Sorry but legislation which has been in place for decades would disagree with you harming yourselves, as long as you are not harming others. And it always ends up costly the taxpayers when you harm yourself, whether healhcare, EMS or police costs. If you are harming yourself intentionally it is a mental health issue. I am not talking about mountain climbing, skydiving or extreme sports, but actions which harm yourself on purpose.
Here is one link:
https://www.alberta.ca/mental-health-patient-rights
An exerpt-
The Mental Health Act (MHA) allows for involuntary detention and treatment under certain circumstances when 1 or 2 admission or renewal certificates are issued.

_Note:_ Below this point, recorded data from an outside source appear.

MNXR186768: reaction in the MetaNetX namespace

Reaction: L-alanyl-AmbE + L-alanyl-L-glutamyl-[AmbE non-ribosomal peptide synthase] = ACP
Not balanced or not checked.
Compounds:
- L-alanyl-AmbE (MNXM1091363; seedM:cpd36075), C17H32N4O9PS*2, charge 1, SMILES [*][NH2+][C@@H](COP(=O)([O-])OCC(C)(C)[C@@H](O)C(=O)NCCC(=O)NCCSC(=O)[C@H](C)[NH3+])C([*])=O
- L-alanyl-L-glutamyl-[AmbE non-ribosomal peptide synthase] (MNXM743907; metacycM:L-alanyl-L-glutamyl-AmbE), C22H37N5O12PS*2, charge -1, SMILES [*]N[C@@H](COP(=O)([O-])OCC(C)(C)[C@@H](O)C(=O)NCCC(=O)NCCSC(=O)[C@H](C)NC(=O)[C@@H]([NH3+])CCC(=O)[O-])C([*])=O
- ACP (MNXM740696; seedM:cpd11493)

The same reaction in each source database:
- ModelSEED rxn46255: L-alanyl-AmbE + L-alanyl-L-glutamyl-AmbE = H+ + ACP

There are rights set out under the act, such as appealing to a review panel, relating to people who are under one admission certificate, formal patients (under 2 certificates), and persons under a community treatment order.
Rights regarding being hospitalized against your will (detention)
You have the right:
-to be told in person of the reasons for your involuntary detention.
-to be informed when your admission certificate expires or is cancelled and provided with a cancellation certificate when applicable.
Rights regarding your treatment
You have the right:
-to refuse treatment if you are mentally competent to make your own treatment decisions.
However, the hospital may control you without your consent if they feel it is necessary to prevent serious bodily harm to you or to another person. Control is the minimal use of restraint, including medication that is reasonable taking into consideration the person’s physical and mental condition.